La grandezza di un film è quando senti un pugno allo stomaco. Proprio alla bocca dello stomaco. Non importa che la sensazione possa portare entusiasmo oppure riprovazione. Farti arrabbiare o illuminarti sul senso della vita. È l’effetto che conta: il fiato che manca, le immagini che ti rincorrono appena scorrono i titoli di coda. Sei minuti di applausi alla prima di Cannes riservata al pubblico, ululati e fischi conditi da non troppi battiti di mano per la proiezione riservata alla stampa. Non sappiamo se “L’albero della vita” di Malick sia un capolavoro. Sicuramente però, entrerà, a suo modo, nella storia della settima arte. Perché di arte si tratta, che piaccia o no.
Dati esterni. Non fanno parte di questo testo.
augustus_masked-scaffold16667-abinit-gene-0.0, augustus_masked-scaffold16734-abinit-gene-0.0, augustus_masked-scaffold16768-abinit-gene-0.1, augustus_masked-scaffold16812-abinit-gene-0.0, augustus_masked-scaffold16820-abinit-gene-0.0, augustus_masked-scaffold16871-abinit-gene-0.0, augustus_masked-scaffold17875-abinit-gene-0.3, augustus_masked-scaffold18080-abinit-gene-0.1, augustus_masked-scaffold18378-abinit-gene-0.1, augustus_masked-scaffold18476-abinit-gene-0.0, augustus_masked-scaffold18797-abinit-gene-0.0, augustus_masked-scaffold19234-abinit-gene-0.1, augustus_masked-scaffold20192-abinit-gene-0.0, augustus_masked-scaffold20263-abinit-gene-0.0, augustus_masked-scaffold20675-abinit-gene-0.0, augustus_masked-scaffold21805-abinit-gene-0.0, augustus_masked-scaffold21893-abinit-gene-0.1, augustus_masked-scaffold21904-abinit-gene-0.0, augustus_masked-scaffold22872-abinit-gene-0.0, augustus_masked-scaffold22926-abinit-gene-0.1, augustus_masked-scaffold23018-abinit-gene-0.0, augustus_masked-scaffold23202-abinit-gene-0.0, augustus_masked-scaffold23919-abinit-gene-0.0, augustus_masked-scaffold25091-abinit-gene-0.0, augustus_masked-scaffold25367-abinit-gene-0.0,
augustus_masked-scaffold26388-abinit-gene-0.0, augustus_masked-scaffold27352-abinit-gene-0.0, augustus_masked-scaffold27698-abinit-gene-0.0, augustus_masked-scaffold28698-abinit-gene-0.1, augustus_masked-scaffold29052-abinit-gene-0.0, augustus_masked-scaffold30162-abinit-gene-0.0, augustus_masked-scaffold33800-abinit-gene-0.0, augustus_masked-scaffold33831-abinit-gene-0.1, augustus_masked-scaffold34284-abinit-gene-0.0, augustus_masked-scaffold34877-abinit-gene-0.0, augustus_masked-scaffold36435-abinit-gene-0.0, augustus_masked-scaffold40359-abinit-gene-0.0, augustus_masked-scaffold40360-abinit-gene-0.1, g10004, g10018, g10032, g10051, g10175, g1020, g10213, g10294, g10323, g1033, g10336, g10439,
g10457, g10596, g10618, g10651, g10721, g10732, g10733, g10765, g10798, g10824, g1088, g10901, g10976, g10977, g10998, g11098, g11104, g11158, g11192, g11203, g1129, g1140, g11409, g11454, g11511,
g11562, g11580, g11598, g11621, g1163, g11635, g11641, g11659, g1168, g11710, g11721, g11794, g11804, g11853, g11890, g11922, g11944, g11988, g11989, g11994, g12037, g12090, g12094, g1212, g12138,
g12149, g12162, g12260, g12268, g12366, g12367, g12408, g12455, g12620, g12675, g12681, g12686, g12712, g12716, g12727, g1279, g12809, g12810, g12817, g1289, g1290, g12936, g12944, g12967, g13045,
g13103, g13114, g13161, g13175, g13201, g13233, g13257, g13370, g13383, g13394, g13413, g13419, g13423, g13506, g13524, g13529, g1356, g13600, g13602, g13634, g13646, g13652, g13668, g13714, g13796,
g13817, g13820, g13827, g13850, g13854, g13872, g13958, g13981, g13991, g14049, g14055, g14057, g14062, g14068, g14152, g14173, g14192, g14225, g14226, g14259, g14270, g14279, g1430, g14327, g14374,
g14401, g14402, g1447, g14506, g14564, g14611, g14622, g14640, g14644, g1467, g14724, g14752, g14762, g14773, g14789, g14822, g14824, g14827, g14853, g1488, g14884, g14949, g14951, g14988, g1499,
g15044, g15053, g15054, g15063, g15073, g15090, g15094, g151, g15133, g15145, g15150, g15266, g15283, g15329, g15403, g15475, g15489, g15505, g15512, g15556, g15589, g15659, g15667, g15674, g15696,
g15706, g15718, g15740, g15762, g15769, g15778, g1578, g1580, g15837, g15867, g15890, g15899, g15925, g15926, g15983, g16028, g16082, g16105, g16118, g1612, g16126, g16174, g16176, g16182, g16208,
g1621, g16210, g16247, g16249, g16264, g16266, g16279, g16347, g16355, g16394, g16424, g16489, g16500, g16551, g1657, g16575, g16592, g16644, g16675, g16716, g16748, g16806, g16815, g16820, g16821,
g16830, g16871, g16877, g16947, g16975, g16990, g16998, g17037, g17061, g17080, g17093, g1710, g17126, g17131, g17155, g17169, g17207, g17208, g17220, g17274, g17275, g17287, g17293, g1730, g1736,
g17378, g1739, g17392, g17395, g17400, g17482, g17483, g17510, g17523, g17531, g17558, g17562, g17623, g17631, g17636, g17647, g17697, g17750, g17752, g17831, g17837, g17878, g17886, g17887, g17975,
g17983, g1799, g18011, g18019, g18038, g18041, g18078, g18122, g18176, g18212, g18279, g18308, g18327, g18367, g18450, g18454, g18460, g18504, g18590, g18721, g18748, g18750, g18773, g18842, g18916,
g18958, g18969, g18971, g18972, g19012, g19014, g19027, g19078, g1917, g19197, g19198, g19218, g19234, g19242, g19256, g19258, g19262, g19278, g1928, g19285, g19289, g19315, g19336, g19339, g19406,
g19473, g19486, g19550, g19553, g19569, g19590, g19595, g19609, g19637, g19671, g19672, g19695, g19778, g19784, g1980, g19822, g19857, g19929, g19996, g20064, g20135, g20141, g20205, g20219, g2027,
g20300, g20326, g2042, g2049, g20512, g20578, g20618, g20632, g20679, g20754, g20780, g20831, g2085, g20858, g20911, g20955, g20959, g20993, g21057, g21066, g21156, g21163, g2119, g21240, g21288,
g2137, g21370, g21380, g21382, g21385, g21404, g21508, g21509, g21556, g21562, g2159, g21630, g21661, g21791, g2180, g21890, g21924, g21948, g21952, g21954, g21967, g21985, g22008, g22019, g22037,
g22058, g22103, g2212, g2215, g22160, g22232, g22297, g22303, g22324, g22332, g22333, g22351, g22410, g22459, g22471, g22487, g22514, g22515, g22531, g22644, g22666, g22694, g22739, g22780, g22828,
g22853, g22920, g22942, g22952, g22959, g22960, g23011, g23063, g23095, g2314, g23161, g23201, g23270, g23311, g23443, g23497, g23502, g23510, g23517, g23539, g23544, g23547, g23557, g23578, g23615,
g23617, g23632, g23656, g23660, g23684, g23707, g23708, g23735, g23761, g23763, g23768, g23770, g2378, g23794, g23800, g23821, g23853, g23897, g2392, g23995, g24010, g24057, g2406, g24099, g24125,
g24130, g24131, g24155, g24178, g24220, g24250, g24318, g24337, g24363, g24393, g24406, g24467, g24481, g24497, g24521, g24579, g24592, g24593, g24714, g24715, g24737, g24738, g24749, g24754, g24765,
g24877, g24878, g2488, g24880, g24889, g2494, g24946, g24979, g24984, g25015, g25041, g25094, g25095, g25117, g2516, g2519, g25211, g25266, g25270, g25352, g25483, g25492, g25542, g25579, g25591,
g25623, g25645, g25660, g25661, g25662, g2568, g25710, g25723, g25837, g25847, g25914, g25935, g25941, g25973, g26056, g26085, g26115, g26140, g26143, g2620, g26201, g26212, g26253, g26276, g26304,
g26371, g26382, g26409, g2641, g26432, g26470, g26547, g26548, g26559, g26707, g26744, g26769, g26773, g26835, g26877, g26912, g2694, g27060, g27106, g27119, g27120, g27217, g27236, g27246, g27251,
g27272, g27286, g27311, g2747, g27493, g27497, g27503, g27555, g27606, g27607, g27682, g27695, g27697, g2770, g27710, g2773, g2775, g27795, g27800, g27824, g27826, g27832, g27924, g27940, g27941,
g27956, g27958, g27973, g27983, g27984, g27985, g2800, g28000, g28041, g28046, g28139, g28162, g28180, g28189, g28199, g28237, g28299, g28351, g2839, g28438, g28446, g28451, g28477, g28498, g28519,
g28531, g28537, g28538, g28561, g28571, g28574, g28577, g28637, g28649, g28656, g28657, g28658, g28710, g28732, g28759, g28811, g28831, g28870, g2891, g28987, g28990, g29040, g2909, g29092, g29146,
g29213, g29216, g29234, g29237, g29264, g29279, g2929, g29428, g29443, g29460, g29465, g29470, g29510, g29521, g29622, g29657, g29675, g29685, g29700, g29721, g29730, g2974, g29777, g29787, g29844,
g29881, g2989, g29948, g30056, g30057, g30068, g30083, g30101, g30126, g30140, g30146, g30168, g3019, g30223, g30225, g30299, g3036, g30375, g30404, g30415, g30484, g30499, g3052, g30559, g30695,
g30699, g30709, g30731, g30745, g30784, g30796, g30859, g30887, g31058, g31078, g3111, g31150, g3116, g31179, g31188, g31224, g31246, g31256, g31266, g31283, g31288, g3137, g31412, g31445, g31458,
g31465, g31557, g31629, g31634, g31671, g31673, g31697, g31706, g31717, g31793, g3185, g31892, g31911, g31912, g31996, g32008, g32082, g32117, g32303, g32334, g32404, g32410, g32446, g32461, g32469,
g32564, g32601, g32608, g32639, g32692, g32693, g32697, g32703, g32718, g32719, g32724, g32727, g32732, g32796, g32800, g32812, g32859, g32870, g32895, g32911, g32917, g32927, g32939, g32991, g33021,
g33024, g33043, g3305, g33053, g33097, g33112, g33129, g33159, g33437, g33438, g33457, g33473, g33483, g33485, g33487, g33541, g33549, g33587, g33661, g33686, g33687, g33695, g33698, g33750, g33751,
g33759, g33852, g33858, g33912, g33965, g33971, g33973, g33985, g34035, g34046, g34058, g34128, g34183, g34184, g34195, g34197, g34322, g34335, g34378, g3438, g34380, g34401, g34473, g345, g34515,
g34524, g34545, g34550, g34564, g34567, g34626, g34701, g34717, g3478, g34813, g3482, g34859, g34885, g34891, g34894, g34896, g34953, g34996, g3512, g35121, g35151, g35232, g35251, g353, g35311,
g35346, g35399, g354, g35435, g35457, g35515, g35538, g35567, g35580, g35583, g35727, g35766, g35798, g35891, g35913, g35917, g35963, g35970, g36027, g3604, g36083, g36088, g36110, g3612, g36177,
g36192, g36247, g36284, g36349, g3635, g36424, g36471, g36472, g36500, g36539, g36598, g3661, g36645, g36718, g3675, g36833, g36835, g36839, g36846, g36858, g3687, g36880, g36956, g36996, g37002,
g37056, g37059, g37085, g37206, g37240, g37253, g37380, g37426, g37454, g37498, g37528, g37536, g37633, g37634, g37703, g37724, g37725, g37739, g37826, g37867, g37910, g3796, g37968, g3802, g38057,
g38058, g38066, g38067, g38140, g38163, g38180, g3823, g38234, g38252, g38320, g38402, g38403, g38413, g38418, g38450, g38486, g38516, g38556, g38558, g38570, g38587, g38605, g38665, g38680, g38688,
g38709, g38716, g3872, g38726, g38734, g38820, g38825, g38835, g38860, g38904, g38990, g39051, g39058, g39081, g39102, g39156, g39201, g39259, g39265, g39271, g39292, g39294, g39337, g39353, g39421

Regulon: maker-scaffold07041-snap-gene-0.3 targets
Glycerophospholipid metabolism - Pseudomonas benzenivorans
KEGG pathway pbez00564
Organism: Pseudomonas benzenivorans (Prokaryotes > Bacteria > other Gammaproteobacteria > Pseudomonas)
Only part of this genome's gene assignments is listed here.
Class: Metabolism > Lipid metabolism

Phosphatidylethanolamine (PE) biosynthesis, PA => PS => PE (module M00093, complete in this genome)
Step 1: Phosphatidate => CDP-diacylglycerol. Reaction R01799. No gene of this genome is placed on this step.
Step 2: CDP-diacylglycerol => Phosphatidylserine. CDP-diacylglycerol + L-Serine <=> CMP + Phosphatidylserine (R01800, EC 2.7.8.8). Catalysed by CDP-diacylglycerol---serine O-phosphatidyltransferase: pssA (SBP02_03780).
Step 3: Phosphatidylserine => Phosphatidylethanolamine. Phosphatidylserine <=> Phosphatidylethanolamine + CO2 (R02055, EC 4.1.1.65). Catalysed by phosphatidylserine decarboxylase: asd (SBP02_02535).

Further reactions
  1,2-Diacyl-sn-glycerol => Phosphatidate. ATP + 1,2-Diacyl-sn-glycerol <=> ADP + Phosphatidate (R02240, EC 2.7.1.107). Catalysed by diacylglycerol kinase (ATP): SBP02_04190.
  sn-Glycerol 3-phosphate => 1-Acyl-sn-glycerol 3-phosphate. sn-Glycerol 3-phosphate + Acyl-CoA <=> 1-Acyl-sn-glycerol 3-phosphate + CoA (R00851, EC 2.3.1.15). Catalysed by glycerol-3-phosphate O-acyltransferase: plsB (SBP02_15015).
  sn-Glycerol 3-phosphate => 1-Acyl-sn-glycerol 3-phosphate. Acyl phosphate + sn-Glycerol 3-phosphate <=> 1-Acyl-sn-glycerol 3-phosphate + Orthophosphate (R12241, EC 2.3.1.275). Catalysed by acyl phosphate:glycerol-3-phosphate acyltransferase: plsY (SBP02_18310).
  CDP-diacylglycerol => Phosphatidylglycerophosphate. CDP-diacylglycerol + sn-Glycerol 3-phosphate <=> CMP + Phosphatidylglycerophosphate (R01801, EC 2.7.8.5). Catalysed by CDP-diacylglycerol---glycerol-3-phosphate 3-phosphatidyltransferase: pgsA (SBP02_10385).
  CDP-diacylglycerol => Phosphatidylcholine. CDP-diacylglycerol + Choline <=> CMP + Phosphatidylcholine (R05794, EC 2.7.8.24). Catalysed by phosphatidylcholine synthase: SBP02_15550.

Modules complete in this genome
  Phosphatidylethanolamine (PE) biosynthesis, PA => PS => PE (M00093)
Phytohormone action > jasmonic acid > conjugation and degradation > jasmonoyl-amino acid carboxylase
Calamus simplicifolius, MapMan bin assignment (PLAZA 5.0)

Identifier: 11.7.3.3
Parent terms: is a Phytohormone action > jasmonic acid > conjugation and degradation

Genes assigned to this bin (2):
- CALSI_Maker00013640
- CALSI_Maker00045675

Sofferto, pensato, cesellato, montato e rimontato, nelle prime ottimistiche previsioni sarebbe dovuto uscire nelle sale americane, addirittura, nel 2009. E invece vede la luce sulla Croisette nel 2011. Niente è facile, tutto è sofferto con questo cineasta di settant’anni che in quaranta di attività ha prodotto solo cinque pellicole: La rabbia giovane (1973), I giorni del cielo (1978), La sottile linea rossa (1998), Il nuovo mondo (2005) ed in ultimo, il nostro di film. Quando si mette dietro una macchina da presa è pura tribolazione. Interiore. Il copione modificato giorno dopo giorno, le inquadrature che si soffermano sul creato, le battute che non devono essere per forza apprese a menadito dagli interpreti. Ecco perché c’è chi lo fischia e chi, come Brad Pitt, risponde alle critiche dicendo: “ma questa è poesia!”. C’è un cinema fuori dal cinema, o meglio, nei meandri più reconditi del cinema trovi qualcosa che risponde al lavoro di Terrence Malick. Fatto di pochi dialoghi, ridotti all’essenziale, e di tante immagini, di qualità: e infatti, l’impatto visivo di The Tree of Life è notevole. Un coacervo di suggestioni e messaggi al limite del decifrabile. Verrebbe da dire una sorta di snobismo. Una vena comunicativa che si annoda su di sé, come se il regista raccontasse una storia per se stesso e non per gli altri.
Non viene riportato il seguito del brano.